Revenue Growth & Market Expansion
Despite the losses, Swiggy’s revenue from operations surged 45% YoY to ₹4,410 crore, driven by strong growth across its business verticals. The company’s gross order value (GOV) rose 40% YoY to ₹12,888 crore, reflecting increased consumer demand.
Instamart’s Aggressive Expansion & Impact on Losses
Swiggy’s quick commerce arm, Instamart, played a significant role in the company’s financial performance.
- Instamart’s GOV grew 101% YoY to ₹4,670 crore, fueled by rapid expansion.
- The company added 316 new dark stores, exceeding the cumulative additions of the past eight quarters, and expanded its footprint to 124 cities.
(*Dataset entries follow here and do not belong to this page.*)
Histidine biosynthesis, PRPP => histidine (module M00026, complete in this genome):
1. 5-Phospho-alpha-D-ribose 1-diphosphate => 1-(5-Phospho-D-ribosyl)-ATP. 1-(5-Phospho-D-ribosyl)-ATP + Diphosphate <=> ATP + 5-Phospho-alpha-D-ribose 1-diphosphate (R01071, EC 2.4.2.17). Catalysed by ATP phosphoribosyltransferase: Thimo_1261, Thimo_2749; ATP phosphoribosyltransferase regulatory subunit: Thimo_2387.
2. 1-(5-Phospho-D-ribosyl)-ATP => Phosphoribosyl-AMP. 1-(5-Phospho-D-ribosyl)-ATP + H2O <=> Phosphoribosyl-AMP + Diphosphate (R04035, EC 3.6.1.31). Catalysed by phosphoribosyl-ATP pyrophosphohydrolase: Thimo_1849.
3. Phosphoribosyl-AMP => 5-(5-Phospho-D-ribosylaminoformimino)-1-(5-phosphoribosyl)-imidazole-4-carboxamide. Phosphoribosyl-AMP + H2O <=> 5-(5-Phospho-D-ribosylaminoformimino)-1-(5-phosphoribosyl)-imidazole-4-carboxamide (R04037, EC 3.5.4.19). Catalysed by phosphoribosyl-AMP cyclohydrolase: Thimo_1848.
4. 5-(5-Phospho-D-ribosylaminoformimino)-1-(5-phosphoribosyl)-imidazole-4-carboxamide <=> N-(5'-Phospho-D-1'-ribulosylformimino)-5-amino-1-(5''-phospho-D-ribosyl)-4-imidazolecarboxamide (R04640, EC 5.3.1.16). Catalysed by phosphoribosylformimino-5-aminoimidazole carboxamide ribotide isomerase: Thimo_1847.
5. N-(5'-Phospho-D-1'-ribulosylformimino)-5-amino-1-(5''-phospho-D-ribosyl)-4-imidazolecarboxamide => D-erythro-1-(Imidazol-4-yl)glycerol 3-phosphate. N-(5'-Phospho-D-1'-ribulosylformimino)-5-amino-1-(5''-phospho-D-ribosyl)-4-imidazolecarboxamide + L-Glutamine <=> D-erythro-1-(Imidazol-4-yl)glycerol 3-phosphate + 1-(5'-Phosphoribosyl)-5-amino-4-imidazolecarboxamide + L-Glutamate (R04558, EC 4.3.2.10). Catalysed by imidazole glycerol-phosphate synthase: Thimo_1857.
6. D-erythro-1-(Imidazol-4-yl)glycerol 3-phosphate => 3-(Imidazol-4-yl)-2-oxopropyl phosphate. D-erythro-1-(Imidazol-4-yl)glycerol 3-phosphate <=> 3-(Imidazol-4-yl)-2-oxopropyl phosphate + H2O (R03457, EC 4.2.1.19). Catalysed by imidazoleglycerol-phosphate dehydratase: Thimo_1846.
7. 3-(Imidazol-4-yl)-2-oxopropyl phosphate => L-Histidinol phosphate. L-Histidinol phosphate + 2-Oxoglutarate <=> 3-(Imidazol-4-yl)-2-oxopropyl phosphate + L-Glutamate (R03243, EC 2.6.1.9). Catalysed by histidinol-phosphate aminotransferase: Thimo_1303, Thimo_2747.
8. L-Histidinol phosphate => L-Histidinol. Reaction R03013. No gene of this genome is placed on this step.
9. L-Histidinol => L-Histidinal. L-Histidinol + NAD+ <=> L-Histidinal + NADH + H+ (R03012, EC 1.1.1.23). Catalysed by histidinol dehydrogenase: Thimo_2748.
10. L-Histidinal => L-Histidine. L-Histidinal + H2O + NAD+ <=> L-Histidine + NADH + H+ (R01163, EC 1.1.1.23). Catalysed by histidinol dehydrogenase: Thimo_2748.

Tryptophan biosynthesis, chorismate => tryptophan (module M00023, complete in this genome):
1. Chorismate => Anthranilate. Chorismate + Ammonia <=> Anthranilate + Pyruvate + H2O (R00985, EC 4.1.3.27). Catalysed by anthranilate synthase component I: Thimo_3650; anthranilate synthase component II: Thimo_1175. Alternatively: Chorismate + L-Glutamine <=> Anthranilate + Pyruvate + L-Glutamate (R00986, EC 4.1.3.27). Catalysed by anthranilate synthase component I: Thimo_3650; anthranilate synthase component II: Thimo_1175.
2. Anthranilate => N-(5-Phospho-D-ribosyl)anthranilate. N-(5-Phospho-D-ribosyl)anthranilate + Diphosphate <=> Anthranilate + 5-Phospho-alpha-D-ribose 1-diphosphate (R01073, EC 2.4.2.18). Catalysed by anthranilate phosphoribosyltransferase: Thimo_1176.
3. N-(5-Phospho-D-ribosyl)anthranilate <=> 1-(2-Carboxyphenylamino)-1-deoxy-D-ribulose 5-phosphate (R03509, EC 5.3.1.24). Catalysed by phosphoribosylanthranilate isomerase: Thimo_2650.
4. 1-(2-Carboxyphenylamino)-1-deoxy-D-ribulose 5-phosphate => Indoleglycerol phosphate. 1-(2-Carboxyphenylamino)-1-deoxy-D-ribulose 5-phosphate <=> Indoleglycerol phosphate + CO2 + H2O (R03508, EC 4.1.1.48). Catalysed by indole-3-glycerol phosphate synthase: Thimo_1177.
5. Indoleglycerol phosphate => L-Tryptophan. L-Serine + Indoleglycerol phosphate <=> L-Tryptophan + D-Glyceraldehyde 3-phosphate + H2O (R02722, EC 4.2.1.20). Catalysed by tryptophan synthase alpha chain: Thimo_2648; tryptophan synthase beta chain: Thimo_2649; tryptophan synthase beta chain: Thimo_2111.
## Serine biosynthesis, glycerate-3P => serine (module M00020, partly present)
1. 3-Phospho-D-glycerate => 3-Phosphonooxypyruvate. 3-Phospho-D-glycerate + NAD+ <=> 3-Phosphonooxypyruvate + NADH + H+ (R01513, EC 1.1.1.95). Catalysed by D-3-phosphoglycerate dehydrogenase / 2-oxoglutarate reductase: NQ527_05565.
2. 3-Phosphonooxypyruvate => O-Phospho-L-serine. O-Phospho-L-serine + 2-Oxoglutarate <=> 3-Phosphonooxypyruvate + L-Glutamate (R04173, EC 2.6.1.52). Catalysed by phosphoserine aminotransferase: serC (NQ527_05560).
3. O-Phospho-L-serine => L-Serine. Reaction R00582. No gene of this genome is placed on this step.

## Citrate cycle, first carbon oxidation, oxaloacetate => 2-oxoglutarate (module M00010, partly present)
1. Oxaloacetate + Acetyl-CoA <=> Citrate. Citrate + CoA <=> Acetyl-CoA + H2O + Oxaloacetate (R00351, EC 2.3.3.5). Catalysed by 2-methylcitrate synthase: NQ527_02485, NQ527_11785.
2. Citrate => Isocitrate. Reaction R01325 then R01900 or R01324. No gene of this genome is placed on this step.
3. Isocitrate => 2-Oxoglutarate. Isocitrate + NADP+ <=> Oxalosuccinate + NADPH + H+ (R01899, EC 1.1.1.42). Catalysed by isocitrate dehydrogenase: NQ527_05740. Then: Oxalosuccinate <=> 2-Oxoglutarate + CO2 (R00268, EC 1.1.1.42). Catalysed by isocitrate dehydrogenase: NQ527_05740. Alternatively: Isocitrate + NADP+ <=> 2-Oxoglutarate + CO2 + NADPH + H+ (R00267, EC 1.1.1.42). Catalysed by isocitrate dehydrogenase: NQ527_05740.

## Further reactions
- Fumarate <=> (S)-Malate. (S)-Malate <=> Fumarate + H2O (R01082, EC 4.2.1.2). Catalysed by fumarate hydratase subunit alpha: NQ527_00035; fumarate hydratase subunit beta: NQ527_00040.
- Crotonoyl-CoA <=> (S)-3-Hydroxybutanoyl-CoA. (S)-3-Hydroxybutanoyl-CoA <=> Crotonoyl-CoA + H2O (R03026, EC 4.2.1.150). Catalysed by short-chain-enoyl-CoA hydratase: NQ527_07720.
- Acetoacetyl-CoA <=> Acetyl-CoA. 2 Acetyl-CoA <=> CoA + Acetoacetyl-CoA (R00238, EC 2.3.1.9). Catalysed by acetyl-CoA C-acetyltransferase: NQ527_07725.
- Pyruvate => Phosphoenolpyruvate. ATP + Pyruvate + Orthophosphate <=> AMP + Phosphoenolpyruvate + Diphosphate (R00206, EC 2.7.9.1). Catalysed by pyruvate, orthophosphate dikinase: ppdK (NQ527_04520).
- Glycine => L-Serine. 5,10-Methylenetetrahydrofolate + Glycine + H2O <=> Tetrahydrofolate + L-Serine (R00945, EC 2.1.2.1). Catalysed by glycine hydroxymethyltransferase: NQ527_09045.
- (S)-Malate <=> Pyruvate. (S)-Malate + NAD+ <=> Pyruvate + CO2 + NADH + H+ (R00214, EC 1.1.1.38). Catalysed by malate dehydrogenase (oxaloacetate-decarboxylating): NQ527_04010.
- Formate + Tetrahydrofolate => 10-Formyltetrahydrofolate. Tetrahydrofolate + Formate + ATP <=> ADP + Orthophosphate + 10-Formyltetrahydrofolate (R00943, EC 6.3.4.3). Catalysed by formate--tetrahydrofolate ligase: NQ527_08400.
- 10-Formyltetrahydrofolate => 5,10-Methenyltetrahydrofolate. 5,10-Methenyltetrahydrofolate + H2O <=> 10-Formyltetrahydrofolate + H+ (R01655, EC 3.5.4.9). Catalysed by methylenetetrahydrofolate dehydrogenase (NADP+) / methenyltetrahydrofolate cyclohydrolase: folD (NQ527_08390).
- 5,10-Methenyltetrahydrofolate => 5,10-Methylenetetrahydrofolate. 5,10-Methylenetetrahydrofolate + NADP+ <=> 5,10-Methenyltetrahydrofolate + NADPH (R01220, EC 1.5.1.5). Catalysed by methylenetetrahydrofolate dehydrogenase (NADP+) / methenyltetrahydrofolate cyclohydrolase: folD.
- 5,10-Methylenetetrahydrofolate => 5-Methyltetrahydrofolate. 5-Methyltetrahydrofolate + NAD+ <=> 5,10-Methylenetetrahydrofolate + NADH + H+ (R07168, EC 1.5.1.54). Catalysed by methylenetetrahydrofolate reductase (NADH): metF (NQ527_03525).
- Propanoyl-CoA => Propenoyl-CoA. Electron-transferring flavoprotein + Propanoyl-CoA <=> Reduced electron-transferring flavoprotein + Propenoyl-CoA (R04432, EC 1.3.8.1). Catalysed by butyryl-CoA dehydrogenase: NQ527_07710.
- Oxaloacetate => Phosphoenolpyruvate. ATP + Oxaloacetate <=> ADP + Phosphoenolpyruvate + CO2 (R00341, EC 4.1.1.49). Catalysed by phosphoenolpyruvate carboxykinase (ATP): pckA (NQ527_04200).
- D-Ribose 5-phosphate <=> 5-Phospho-alpha-D-ribose 1-diphosphate. ATP + D-Ribose 5-phosphate <=> AMP + 5-Phospho-alpha-D-ribose 1-diphosphate (R01049, EC 2.7.6.1). Catalysed by ribose-phosphate pyrophosphokinase: NQ527_06210, NQ527_11535.
- Butanoyl-CoA => Crotonoyl-CoA. Butanoyl-CoA + FAD <=> FADH2 + Crotonoyl-CoA (R01175, EC 1.3.8.1). Catalysed by butyryl-CoA dehydrogenase: NQ527_07710.
- (S)-3-Hydroxybutanoyl-CoA <=> Acetoacetyl-CoA. (S)-3-Hydroxybutanoyl-CoA + NADP+ <=> Acetoacetyl-CoA + NADPH + H+ (R01976, EC 1.1.1.157). Catalysed by 3-hydroxybutyryl-CoA dehydrogenase: NQ527_07715.
- alpha-D-Glucose 6-phosphate <=> beta-D-Fructose 6-phosphate (R02740, EC 5.3.1.9). Catalysed by glucose-6-phosphate isomerase: NQ527_00285.
- L-Serine => Ammonia + Pyruvate. L-Serine <=> Pyruvate + Ammonia (R00220, EC 4.3.1.19). Catalysed by threonine dehydratase: ilvA (NQ527_06915).
- Ammonia => Carbamoyl phosphate. ATP + Ammonia + HCO3- <=> ADP + Carbamoyl phosphate + H2O (R00150, EC 2.7.2.2). Catalysed by carbamate kinase: NQ527_05750.

## Modules complete in this genome
- Cysteine biosynthesis, serine => cysteine (M00021)
- Glycolysis, core module involving three-carbon compounds (M00002)
- PRPP biosynthesis, ribose-5P => PRPP (M00005)
- Glycolysis (Embden-Meyerhof pathway), glucose => pyruvate (M00001)
- Phosphate acetyltransferase-acetate kinase pathway, acetyl-CoA => acetate (M00579)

- However, Instamart’s contribution margin declined to -5.6%, compared to -4.6% in the previous quarter, as Swiggy ramped up customer acquisition and network expansion.
- Adjusted EBITDA loss for Instamart rose to ₹840 crore, driven by higher operating costs associated with new stores and aggressive market expansion.
Food Delivery Business Performance
Swiggy’s food delivery segment reported a 17.6% YoY growth in GOV, reaching ₹7,347 crore.
- Adjusted EBITDA margins for food delivery improved to 2.9% of GOV, compared to 0.5% a year ago.
- Growth was supported by premium subscription programs like One BLCK and faster deliveries through Bolt, which now power 12% of all food delivery orders.
Investor Sentiment & Market Outlook
Despite the widening losses, Swiggy’s multi-service strategy has helped retain customers, with monthly transacting users (MTUs) growing 35% YoY to 19.8 million. Analysts believe that Instamart’s losses may begin to unwind, but the pace will depend on expansion strategies and competitive intensity.